For each dimension, the search goes in both directions (increase and decrease) using log-spaced steps from the baseline to baseline * 1000 (or / 1000). It reports the first value where any target's error exceeds the tolerance.

Returns 0-2 results per dimension (one per direction where a threshold was found).

Compositional Testing

Find the optimal order to build up your model, one dimension at a time:

from structural_fuzzing import compositional_test

result = compositional_test(
    start_dim=1,                   # index of the starting dimension
    candidate_dims=[0, 2, 3, 4],   # remaining dimensions to try
    dim_names=["size", "complexity", "halstead", "oo", "process"],
    evaluate_fn=evaluate_fn,
)

print(f"Build order: {' -> '.join(result.order_names)}")
for i, (name, mae) in enumerate(zip(result.order_names, result.mae_sequence)):
    print(f"  Step {i+1}: +{name} => MAE={mae:.4f}")

At each step, the framework tries adding each remaining dimension and picks the one that reduces MAE the most. This reveals:

  • Which dimension to start with
  • The order of diminishing returns
  • When adding more dimensions stops helping

Baseline Comparisons

Compare against standard feature selection methods:

from structural_fuzzing import forward_selection, backward_elimination

# Forward: start empty, greedily add best dimension
fwd = forward_selection(dim_names, evaluate_fn, max_dims=4)
for r in fwd:
    print(f"  +{r.dim_names[-1]} => k={r.n_dims}, MAE={r.mae:.4f}")

# Backward: start with all, greedily remove worst dimension
bwd = backward_elimination(dim_names, evaluate_fn)
for r in bwd:
    print(f"  k={r.n_dims}: MAE={r.mae:.4f} [{', '.join(r.dim_names)}]")

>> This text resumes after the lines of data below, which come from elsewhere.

# Golgi membrane

Organism: Gallus gallus
Source: Gene Ontology annotations
Aspect: cellular component
Evidence codes: EXP inferred from experiment; IBA biological aspect of ancestor; IEA electronic annotation; ISS sequence or structural similarity

The lipid bilayer surrounding any of the compartments of the Golgi apparatus.

Genes annotated directly (16):
- RAB2A (RAB2A, member RAS oncogene family): is active in, IBA | located in, ISS; IEA
- UBIAD1 (UbiA prenyltransferase domain containing 1): is active in, IBA | located in, ISS; IEA
- SLC26A9 (solute carrier family 26 member 9): is active in, IEA
- MBTPS1 (membrane bound transcription factor peptidase, site 1): is active in, IEA | located in, IEA
- HACE1 (HECT domain and ankyrin repeat containing E3 ubiquitin protein ligase 1): is active in, IBA | located in, ISS
- SLC35B3 (solute carrier family 35 member B3): is active in, IBA; IEA
- GNAI3 (G protein subunit alpha i3): colocalizes with, IEA
- ST6GALNAC1 (ST6 N-acetylgalactosaminide alpha-2,6-sialyltransferase 1): is active in, IBA; IEA; ISS | located in, IEA; ISS
- SLC30A5 (solute carrier family 30 member 5): is active in, IEA | located in, ISS
- PAQR3 (progestin and adipoQ receptor family member 3): is active in, IEA
- SGMS1 (sphingomyelin synthase 1): is active in, IBA | located in, IEA; ISS
- A0A8V0XUZ9: is active in, IBA; IEA
- ARFGAP2 (ADP ribosylation factor GTPase activating protein 2): is active in, IEA | located in, IEA
- GLG1 (golgi glycoprotein 1): located in, EXP PMID:9066777; IEA
- CHP1 (calcineurin like EF-hand protein 1): located in, ISS
- UXS1 (UDP-glucuronate decarboxylase 1): is active in, IEA

Genes annotated directly: located in, IEA (264):
A0A8V0YCD9 A0A8V0Z095 A0A8V0Z1U8 A0A8V1A1P7 A4GALT ABCA5 ABCB6 ALDH7A1 AP3D1 APOO ARCN1 ARFGAP3 ARFGEF1 ARFGEF2 ARFIP1 ARFIP2 ARHGAP21 ARL2 ARL3 ASAP1 ATG9A ATL1 B3GNT4 B4GALT1 B4GALT2
B4GALT3 B4GALT4 B4GALT5 B4GALT6 B4GALT7 B4GALTL BET1L CAMK1G CAV1 CAV2 CAV3 CHST1 CHST10 CHST12 CHST13 CHST14 CHST2 CHST3 CHST6 CHST7 CHST8 CHST9 CLCN5 CLSTN1 CLSTN2
CLSTN3 COG1 COG2 COG3 COG4 COG5 COG6 COG7 COPA COPB1 COPB2 COPE COPG1 COPZ1 CORO7 DBNL DHCR24 DHH DOP1B DOPEY2 DRD2 EBAG9 ECE2 EGFR EMP2
ENTPD4 ERGIC2 FAIM2 FAM20C FNDC3A FUT10 FUT11 FUT4 FZD5 GABARAPL2 GAD2 GAL3ST1 GAL3ST2 GAL3ST4 GALNT10 GALNT11 GALNT12 GALNT13 GALNT14 GALNT15 GALNT16 GALNT18 GALNT2 GALNT3 GALNT6
GALNT7 GALNT9 GALNTL6 GBA2 GBF1 GBGT1 GCC1 GCNT1 GCNT2 GCNT4 GCNT7 GCOG8 GLIPR2 GLT8D1 GNPNAT1 GNPTAB GOLGA1 GOLGA2 GOLGA7B GOLIM4 GOLPH3 GOLPH3L GOLT1A GOLT1B GOPC
GORASP1 GORASP2 GPER1 HEPACAM2 HRAS HS3ST3A1 HS3ST3B1L HS3ST5 HS3ST6 ICA1 INPP5E KDELR3 KRAS LEPROT LFNG LOC101747844 LOC107050985 LOC419409 LYSMD3 MAN2A2 MANEAL MARCHF2 MARCHF4 MFNG MGAT4F
MGAT5 MGAT5B MMD2 MOSPD1 MPP4 MTOR MYO5A NAPEPLD NDFIP1 NDST2 NDST3 NDST4 NLRP3 NMNAT2 OSBP OTOF PGAP2 PI4K2A PI4KB PIKFYVE PITPNB PLA2G4A PLCE1 PLD1 PLD3
PLD4 PLPP3 PSEN1 PTGES2 PXYLP1 RAB11FIP3 RAB12 RAB26 RAB30 RAB36 RAB43 RASGRP1 RFNG RHBDF1 RNF24 ROCK1 RTN1 RXYLT1 SCAMP3 SCAP SCOC SEC16A SEC16B SEC23A SH3GLB2
SLC35A1 SLC35A3 SLC9A8 SMPD3 SNAP29 SREBF1 SREBF2 ST3GAL2 ST3GAL3 ST3GAL4 ST3GAL5 ST3GAL6 ST3GAL8 ST3GAL9 ST6GALNAC2 ST6GALNAC2L ST6GALNAC3 ST6GALNAC4 ST6GALNAC5 ST6GALNAC6 ST8SIA1 ST8SIA2 ST8SIA3 ST8SIA3L ST8SIA4
ST8SIA5 ST8SIA6 STEAP2 STX12 STX16 TBC1D20 TMBIM1 TMCO3 TMEM167A TMEM167B TMEM59 TMEM59L TMEM87B TMEM8C TNKS TNKS2 TPST1 TRAF3IP3 TRAPPC4 TRIM23 UGCG USO1 USP6 UST VPS13B
VTI1A WBSCR17 WHAMM WLS WSCD2 XYLT1 XYLT2 YIPF1 YIPF5 YIPF6 YKT6 ZDHHC23 ZDHHC4 ZDHHC9

Genes annotated directly: is active in, IBA (21):
- ATP2C2 (ATPase secretory pathway Ca2+ transporting 2)
- BLZF1 (basic leucine zipper nuclear factor 1)
- LDLRAD4 (low density lipoprotein receptor class A domain containing 4)
- MAN1A2 (mannosidase alpha class 1A member 2)
- MAN1C1 (mannosidase, alpha, class 1C, member 1)
- PCSK5 (proprotein convertase subtilisin/kexin type 5)
- PMEPA1 (prostate transmembrane protein, androgen induced 1)
- SCFD1 (sec1 family domain containing 1)
- SH3BP5 (SH3 domain binding protein 5)
- SLC35B1 (solute carrier family 35 member B1)
- SLC35B4 (solute carrier family 35 member B4)
- SLC35C2 (solute carrier family 35 member C2)
- SLC35D1 (solute carrier family 35 member D1)
- SLC35D3 (solute carrier family 35 member D3)
- SLC35E1 (solute carrier family 35 member E1)
- SLC35E2B (solute carrier family 35 member E2B)
- SLC35E3 (solute carrier family 35 member E3)
- SLC35E4 (solute carrier family 35 member E4)
- TMEM181 (transmembrane protein 181)
- TVP23A (trans-golgi network vesicle protein 23 homolog A)
- UNC50 (unc-50 inner nuclear membrane RNA binding protein)

Genes annotated directly: is active in, IBA | located in, IEA (55):
- MAN1A1 (mannosidase alpha class 1A member 1)
- LMAN2 (lectin, mannose binding 2)
- ACER2 (alkaline ceramidase 2)
- COPG2 (coatomer protein complex subunit gamma 2)
- VPS45 (vacuolar protein sorting 45 homolog)
- MFSD14A (major facilitator superfamily domain containing 14A)
- B3GALNT1 (beta-1,3-N-acetylgalactosaminyltransferase 1)
- A0A1D5P9Q8
- B3GNT3 (UDP-GlcNAc:betaGal beta-1,3-N-acetylglucosaminyltransferase 3)
- ACBD3 (acyl-CoA binding domain containing 3)
- LMAN2L (lectin, mannose binding 2 like)
- SEC22B (SEC22 homolog B, vesicle trafficking protein)
- A0A8V0X6I2
- ERGIC3 (ERGIC and golgi 3)
- C6orf89 (C6orf89 homolog)
- B3GALNT2 (beta-1,3-N-acetylgalactosaminyltransferase 2)
- B3GNT7 (UDP-GlcNAc:betaGal beta-1,3-N-acetylglucosaminyltransferase 7)
- ZDHHC13 (zinc finger DHHC-type containing 13)
- B3GAT1L (beta-1,3-glucuronyltransferase 1 like)
- ERGIC1 (endoplasmic reticulum-golgi intermediate compartment 1)
- B3GALT1 (beta-1,3-galactosyltransferase 1)
- B3GNT10 (UDP-GlcNAc:betaGal beta-1,3-N-acetylglucosaminyltransferase 10)
- LOC121106450 (solute carrier family 35 member A4)
- ZDHHC17 (zinc finger DHHC-type containing 17)
- PGAP3 (post-GPI attachment to proteins 3)
- B3GNT5 (UDP-GlcNAc:betaGal beta-1,3-N-acetylglucosaminyltransferase 5)
- ATP2C1 (ATPase secretory pathway Ca2+ transporting 1)
- MGAT2 (alpha-1,6-mannosyl-glycoprotein 2-beta-N-acetylglucosaminyltransferase)
- FKTN (fukutin)
- A0A8V0X2F7
- SGMS2 (sphingomyelin synthase 2)
- YIF1B (Yip1 interacting factor homolog B, membrane trafficking protein)
- MAN2A1 (mannosidase alpha class 2A member 1)
- LOC121108177 (fukutin related protein)
- PCSK7 (proprotein convertase subtilisin/kexin type 7)
- B3GAT1 (beta-1,3-glucuronyltransferase 1)
- A0A8V0X4M5
- A0A8V0X6H6
- FTCD (formimidoyltransferase cyclodeaminase)
- CASD1 (CAS1 domain containing 1)
- B3GALT5 (beta-1,3-galactosyltransferase 5)
- SYS1 (SYS1, golgi trafficking protein)
- GOLGA5 (golgin A5)
- B3GALT6 (beta-1,3-galactosyltransferase 6)
- B3GAT3 (beta-1,3-glucuronyltransferase 3)
- GOLGA3 (golgin A3)
- NAA60 (N-alpha-acetyltransferase 60, NatF catalytic subunit)
- FURIN (furin, paired basic amino acid cleaving enzyme)
- B3GALT2 (beta-1,3-galactosyltransferase 2)
- B3GNT9 (UDP-GlcNAc:betaGal beta-1,3-N-acetylglucosaminyltransferase 9)
- PGAP4 (post-GPI attachment to proteins GalNAc transferase 4)
- POMGNT1 (protein O-linked mannose N-acetylglucosaminyltransferase 1 (beta 1,2-))
- HPD (4-hydroxyphenylpyruvate dioxygenase)
- GOSR1 (golgi SNAP receptor complex member 1)
- RER1 (retention in endoplasmic reticulum sorting receptor 1)

Genes annotated directly: located in, IEA; ISS (16):
HAS2, ITM2B, KDELR2, LARGE1, LARGE2, MGAT4A, PI4K2B, PSEN2, QSOX1, RAB11A, SHH, SPPL2C, ST6GAL1, SURF4, TMEM173, TPST2

Genes annotated directly: is active in, IBA; IEA | located in, IEA (4):
SLC35C1, MANEA, SLC35A5, SLC35B2

Genes annotated directly: located in, ISS; IEA (21):
- CHPT1 (choline phosphotransferase 1)
- GOLGA7 (golgin A7)
- GPHRB (golgi pH regulator B)
- HAS3 (hyaluronan synthase 3)
- HS2ST1 (heparan sulfate 2-O-sulfotransferase 1)
- IHH (indian hedgehog)
- LITAF (lipopolysaccharide induced TNF factor)
- MAPKAP1 (mitogen-activated protein kinase associated protein 1)
- NRAS (neuroblastoma RAS viral oncogene homolog)
- PDCD10 (programmed cell death 10)
- RAB14 (RAB14, member RAS oncogene family)
- RAB33B (RAB33B, member RAS oncogene family)
- RAB6A (RAB6A, member RAS oncogene family)
- SH3GLB1 (SH3 domain containing GRB2 like endophilin B1)
- SLC10A7 (solute carrier family 10 member 7)
- SLC30A7 (solute carrier family 30 member 7)
- SLC39A13 (solute carrier family 39 member 13)
- SORL1 (sortilin related receptor 1)
- SPRING1 (SREBF pathway regulator in golgi 1)
- STX10 (syntaxin 10)
- TMEM251 (transmembrane protein 251)

Further genes annotated to more specific terms (1):
HID1

Identifier: GO:0000139
Synonyms: Golgi apparatus membrane
Parent terms: is a bounding membrane of organelle; part of Golgi apparatus
Child terms with annotated genes: cytoplasmic side of Golgi membrane (1)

L1-Penalized (LASSO) Selection

Encourages sparsity through an L1 penalty on log-space parameter values:

from structural_fuzzing import lasso_selection

results = lasso_selection(
    dim_names=dim_names,
    evaluate_fn=evaluate_fn,
    alphas=None,       # uses default log-spaced range [1e-3, 100]
    n_random=5000,
)

for r in results:
    print(f"  k={r.n_dims}: MAE={r.mae:.4f} [{', '.join(r.dim_names)}]")

Configuring run_campaign()

All parameters with their defaults:

report = run_campaign(
    # Required
    dim_names=["dim_a", "dim_b", "dim_c"],
    evaluate_fn=evaluate_fn,

    # Subset enumeration
    max_subset_dims=4,       # max combination size (higher = slower but more thorough)
    n_grid=20,               # grid points per dim for 1D/2D optimization
    n_random=5000,           # random samples for 3D+ optimization
    inactive_value=1e6,      # value that marks a dimension as "off"

    # MRI
    n_mri_perturbations=300, # more = smoother MRI estimate
    mri_scale=0.5,           # perturbation magnitude (0.5 = moderate)
    mri_weights=(0.5, 0.3, 0.2),  # emphasis on (mean, P75, P95)

    # Compositional test
    start_dim=0,             # which dimension to start building from
    candidate_dims=None,     # None = all except start_dim

    # Adversarial search
    adversarial_tolerance=0.5,  # error change threshold for "breaking"

    # Baselines
    run_baselines=True,      # run forward/backward selection

    # Output
    verbose=True,            # print progress
)

Tuning for speed vs. thoroughness

Fast exploration (good for initial investigation):

report = run_campaign(
    dim_names=dim_names,
    evaluate_fn=evaluate_fn,
    max_subset_dims=2,        # only test 1D and 2D combos
    n_mri_perturbations=50,   # fewer perturbations
    run_baselines=False,      # skip baselines
)

Thorough analysis (good for final validation):

report = run_campaign(
    dim_names=dim_names,
    evaluate_fn=evaluate_fn,
    max_subset_dims=5,        # test up to 5D combos
    n_grid=30,                # finer grid
    n_random=10000,           # more random samples
    n_mri_perturbations=1000, # smoother MRI
)

Working with Results

The StructuralFuzzReport object

run_campaign() returns a StructuralFuzzReport with these fields:

report.dim_names              # list[str] -- dimension names
report.subset_results         # list[SubsetResult] -- all configs, sorted by MAE
report.pareto_results         # list[SubsetResult] -- Pareto-optimal configs
report.sensitivity_results    # list[SensitivityResult] -- importance ranking
report.mri_result             # ModelRobustnessIndex -- robustness stats
report.adversarial_results    # list[AdversarialResult] -- tipping points
report.composition_result     # CompositionResult -- greedy build order
report.forward_results        # list[SubsetResult] -- forward selection baseline
report.backward_results       # list[SubsetResult] -- backward elimination baseline

Text report

print(report.summary())

LaTeX tables (for papers)

from structural_fuzzing.report import format_latex_tables

latex = format_latex_tables(report)
print(latex)  # Pareto, sensitivity, and MRI tables

Programmatic access to results

# Best overall configuration
best = report.subset_results[0]
print(f"Best: {best.dim_names}, MAE={best.mae:.4f}")
print(f"Parameters: {best.param_values}")
print(f"Per-target errors: {best.errors}")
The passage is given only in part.